La caballería del regimiento del Príncipe fue totalmente destruida, casi comprimida por la presión de la compacta multitud, al grado que no pudieron hacer uso de sus armas, lanzas, sables y caballos. La tropa que era el pueblo, se unió a los insurgentes. Su comandante el capitán Castilla pronto murió; sólo el teniente de la compañía del regimiento del Príncipe, destacada en Irapuato, y vecino de ese lugar, José Francisco Valenzuela, subió y bajo por tres veces la cuesta del río de Cata, defendiéndose con su espada y golpes de su caballo, pero arrancado por lanzas de su montura y suspendido en el aire por ellas, todavía mató a algunos que se le acercaban, gritando antes de morir ¡Viva España!

Había una tienda en la esquina formada por la calle de Pocitos y callejón de los Mandamientos, llamada “La Galarza”, donde entre otras cosas se vendían, rajas de ocote, que son partes resinosas de las pinaceas, que se usaban para alumbrarse a acelerar el fuego. Como la tienda estaba bien cerrada y atrancada por dentro, el pueblo rompió las puertas, tomaron todo el ocote y lo que fuera flamable y con el cuidado debido se acercaron a la puerta de la Alhóndiga y le prendieron fuego.

Desde luego que el comandaba esa labor era el Pípila, barretero de la mina de Mellado, quien protegidas las espaldas y cabeza con una losa y una tea encendida en las manos, daba ánimos a sus seguidores, usando la terminología propia de nuestro pueblo.

En El Pípila Héroe popular de la insurgencia ( 1990) escribí que “un minero de Guanajuato, que desde tiempo atrás servía a los conjurados del correo, al cual apodaban Pípila, fue destinado a quemar la puerta de la Alhóndiga; se le dotó de lo necesario, como brea, aceite, ocote, leña, lumbre, reata y desprendiendo una losa de la banqueta de la tienda llamada “La Galarza”, haciendo mecapal con los mecates, montó el Pípila la losa sobre sus espaldas, sujetándola de la teste, de tal manera que le cubría la cabeza y tronco, y empezó a bajar con dirección a la puerta: para protegerlo los insurgentes dirigieron sus proyectiles con dirección a donde había enemigos apostados, que podían impedir su llegada.

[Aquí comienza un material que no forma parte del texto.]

# Methanocaldococcus villosus KIN24-T80

Carbohydrate-active enzymes of this genome, by CAZy family (locus or protein name [GenBank protein]).
Taxonomy ID: 1069083
Lineage: cellular organisms; Archaea; Methanobacteriati; Methanobacteriota; Methanomada group; Methanococci; Methanococcales; Methanocaldococcaceae; Methanocaldococcus; Methanocaldococcus villosus
Glycoside Hydrolases (GH) in 3 proteins; GlycosylTransferases (GT) in 18 proteins

GH15 (1): ACLE5V_05645 [XMY65250.1]
GH57 (1): ACLE5V_05650 [XMY65251.1]
GH166 (1): ACLE5V_00470 [XMY64282.1]
GT1 (1): ACLE5V_02470 [XMY64657.1]
GT2 (6): ACLE5V_00325 [XMY64253.1]; ACLE5V_02030 [XMY64570.1]; ACLE5V_00320 (fragment) [XMY64252.1]; ACLE5V_02040 [XMY64572.1]; ACLE5V_02085 [XMY64581.1]; ACLE5V_06540 [XMY65403.1]
GT4 (5): ACLE5V_02035 [XMY64571.1]; ACLE5V_04805 [XMY65095.1]; ACLE5V_00355 (fragment) [XMY64259.1]; ACLE5V_00340 [XMY64256.1]; ACLE5V_05635 [XMY65248.1]
GT5 (1): ACLE5V_06545 [XMY65404.1]
GT9 (3): ACLE5V_00330 [XMY64254.1]; ACLE5V_00360 (WaaF) [XMY64260.1]; ACLE5V_00370 [XMY64262.1]
GT35 (1): ACLE5V_02220 (GlgP) [XMY64608.1]
GT66 (1): ACLE5V_02990 [XMY64758.1]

Así bajó con paso firme, losa y mecha encendida. Los encerrados en el castillo de Granaditas, notando tal maniobra, sospecharon lo que intentaba y a pesar del enjambre de piedras y balas que caían de la azotea, subieron a ella y dispararon balas y monedas y arrojaron multitud de granadas, hechas con los frascos metálicos.

El destinado seguía bajando, y aunque algunos de estos frascos, hechos bombas, le cayeron sobre la losa que iba inclinada, rodaron y estallaron lejos de su cuerpo, no haciéndole ningún daño. Llegó a la puerta, la untó de aceite y brea, el arrimó leña y le pegó fuego.

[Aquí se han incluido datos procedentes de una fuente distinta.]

PHAs Metabolism in Methylobrevis pamukkalensis PK2
Subsystem of EMBL GEMs Methylobrevis pamukkalensis PK2, a genome-scale metabolic model of Methylobrevis pamukkalensis PK2. It holds 24 reactions and 3 genes.
The model file names no subsystems; reactions are grouped by the subsystem or pathway that their identifiers have in BiGG, VMH, KEGG or MetaCyc.

reaction | equation | compartment | EC | gene rule | PMID
3 Hydroxyacyl ACPCoA Transacylase | (R)-3-Hydroxydecanoyl-[acyl-carrier protein] + CoA <=> Acyl carrier protein + (R)-Hydroxydecanoyl-CoA | cytosol | - | - | -
3 Hydroxyacyl ACPCoA Transacylase | (R)-3-Hydroxydodecanoyl-[acyl-carrier protein] + CoA <=> Acyl carrier protein + (R)-3-Hydroxydodecanoyl-CoA | cytosol | - | - | -
3 Hydroxyacyl ACPCoA Transacylase | (R)-3-Hydroxytetradecanoyl-[acyl-carrier protein] + CoA <=> Acyl carrier protein + (R)-3-hydroxytetradecanoyl-coa | cytosol | - | - | -
3 Hydroxyacyl ACPCoA Transacylase | (R)-3-Hydroxyhexanoyl-[acyl-carrier protein] + CoA <=> Acyl carrier protein + (R)-Hydroxyhexanoyl-CoA | cytosol | - | - | -
3 Hydroxyacyl ACPCoA Transacylase | (R)-3-Hydroxyoctanoyl-[acyl-carrier protein] + CoA <=> Acyl carrier protein + (R)-Hydroxyoctanoyl-CoA | cytosol | - | - | -
PHAPC80 | (R)-Hydroxyoctanoyl-CoA + Medium-chain length Polyhydroxyalkanoate growing. => CoA + C8:0-Medium-chain length Polyhydroxyalkanoate. | cytosol | - | WP_069307371.1 | -
DPHAPC80 | CoA + C8:0-Medium-chain length Polyhydroxyalkanoate. => (R)-Hydroxyoctanoyl-CoA + Medium-chain length Polyhydroxyalkanoate growing. | cytosol | - | WP_083255534.1 | -
3R  3 Hydroxyacyl CoANADP oxidoreductase | 3-Oxooctanoyl-CoA + H+ + NADPH <=> NADP+ + (R)-Hydroxyoctanoyl-CoA | cytosol | 1.1.1.36 | WP_069305380.1 | -
PHAPC100 | (R)-Hydroxydecanoyl-CoA + Medium-chain length Polyhydroxyalkanoate growing. => CoA + C10:0-Medium-chain length Polyhydroxyalkanoate. | cytosol | - | WP_069307371.1 | -
DPHAPC100 | CoA + C10:0-Medium-chain length Polyhydroxyalkanoate. => (R)-Hydroxydecanoyl-CoA + Medium-chain length Polyhydroxyalkanoate growing. | cytosol | - | WP_083255534.1 | -
3R  3 Hydroxyacyl CoANADP oxidoreductase | 3-Oxodecanoyl-CoA + H+ + NADPH <=> NADP+ + (R)-Hydroxydecanoyl-CoA | cytosol | 1.1.1.36 | WP_069305380.1 | -
PHAPC120 | (R)-3-Hydroxydodecanoyl-CoA + Medium-chain length Polyhydroxyalkanoate growing. => CoA + C12:0-Medium-chain length Polyhydroxyalkanoate. | cytosol | - | WP_069307371.1 | -
DPHAPC120 | CoA + C12:0-Medium-chain length Polyhydroxyalkanoate. => (R)-3-Hydroxydodecanoyl-CoA + Medium-chain length Polyhydroxyalkanoate growing. | cytosol | - | WP_083255534.1 | -
R  Hydroxyacyl CoANADP oxidoreductase | 3-Oxododecanoyl-CoA + H+ + NADPH <=> NADP+ + (R)-3-Hydroxydodecanoyl-CoA | cytosol | - | WP_069305380.1 | -
PHAPC121 | (R)-Hydroxydodecanoyl-5-en-CoA + Medium-chain length Polyhydroxyalkanoate growing. => CoA + C12:1-Medium-chain length Polyhydroxyalkanoate. | cytosol | - | WP_069307371.1 | -
DPHAPC121 | CoA + C12:1-Medium-chain length Polyhydroxyalkanoate. => (R)-Hydroxydodecanoyl-5-en-CoA + Medium-chain length Polyhydroxyalkanoate growing. | cytosol | - | WP_083255534.1 | -
PHAPC140 | (R)-3-hydroxytetradecanoyl-coa + Medium-chain length Polyhydroxyalkanoate growing. => CoA + C14:0-Medium-chain length Polyhydroxyalkanoate. | cytosol | - | WP_069307371.1 | -
DPHAPC140 | CoA + C14:0-Medium-chain length Polyhydroxyalkanoate. => (R)-3-hydroxytetradecanoyl-coa + Medium-chain length Polyhydroxyalkanoate growing. | cytosol | - | WP_083255534.1 | -
3R  3 Hydroxyacyl CoANADP oxidoreductase | 3-Oxotetradecanoyl-CoA + H+ + NADPH <=> NADP+ + (R)-3-hydroxytetradecanoyl-coa | cytosol | 1.1.1.36 | WP_069305380.1 | -
PHAPC141 | (R)-3-hydroxy-cis-myristol-7-eoyl-CoA + Medium-chain length Polyhydroxyalkanoate growing. => CoA + C14:1-Medium-chain length Polyhydroxyalkanoate. | cytosol | - | WP_069307371.1 | -
DPHAPC141 | CoA + C14:1-Medium-chain length Polyhydroxyalkanoate. => (R)-3-hydroxy-cis-myristol-7-eoyl-CoA + Medium-chain length Polyhydroxyalkanoate growing. | cytosol | - | WP_083255534.1 | -
PHAPC60 | (R)-Hydroxyhexanoyl-CoA + Medium-chain length Polyhydroxyalkanoate growing. => CoA + C6:0-Medium-chain length Polyhydroxyalkanoate | cytosol | - | WP_069307371.1 | -
DPHAPC60 | CoA + C6:0-Medium-chain length Polyhydroxyalkanoate => (R)-Hydroxyhexanoyl-CoA + Medium-chain length Polyhydroxyalkanoate growing. | cytosol | - | WP_083255534.1 | -
3R  3 Hydroxyacyl CoANADP oxidoreductase | 3-Oxohexanoyl-CoA + H+ + NADPH <=> NADP+ + (R)-Hydroxyhexanoyl-CoA | cytosol | 1.1.1.36 | WP_069305380.1 | -

Genes: WP_083255534.1, WP_069307371.1, WP_069305380.1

Otros mineros cubiertas con losas sus espaldas, se acercaron a donde el edificio tiene tres pisos, tratando de romper la bóvedas de las trojes de abajo para llegar a la que están a la altura del patio de la Alhóndiga y poder entrar a éste.

Lucha frenética entre el pueblo y españoles

Los de adentro, desesperados, unos arrojaban por las claraboyas los frascos de hierro para transportar el azogue, que habían preparado como granadas. Explotaban y derribaban a muchos y momentáneamente dejaban un hueco, que luego volvía a cerrarse por la presión de los demás. Muchos de los caídos morían asfixiados por el numeroso contingente que los pisaba.

Por lo tanto viendo el sargento mayor Berzábal que ya se habían lanzado hasta 15 de esas bombas, sin lograr que los atacantes retrocedieran, comenzó a pedirles a los españoles que se rindieran.

La falta de cabeza única dentro de la Alhóndiga hacía que cada uno ejecutase lo que creía conveniente; así Gilberto Riaño, empapado en llanto por la muerte de su padre, pero con deseos de venganza, acompañado por el criollo Miguel Bustamante y otros, arrojaban los dichos frascos y causaban muchos muertos; el asesor Manuel Pérez Valdez ponía un pañuelo blanco en un palo que sacaron por una claraboya; Don Bernabé Bustamante subió a la azotea con una bandera blanca, luego un sacerdote portando otra bandera y un Cristo; a ninguno hicieron caso, pues el pueblo, al ver estas dos actitudes juntas, una pidieron paz y otra matando gente, atribuyeron todo a pérfida y mala fe, lo que a los atacantes más enfurecidos perdieron toda idea de clemencia y además; según nos dice Bustamante, recibieron orden de sus jefes inmediatos de no perdonarle la vida a nadie.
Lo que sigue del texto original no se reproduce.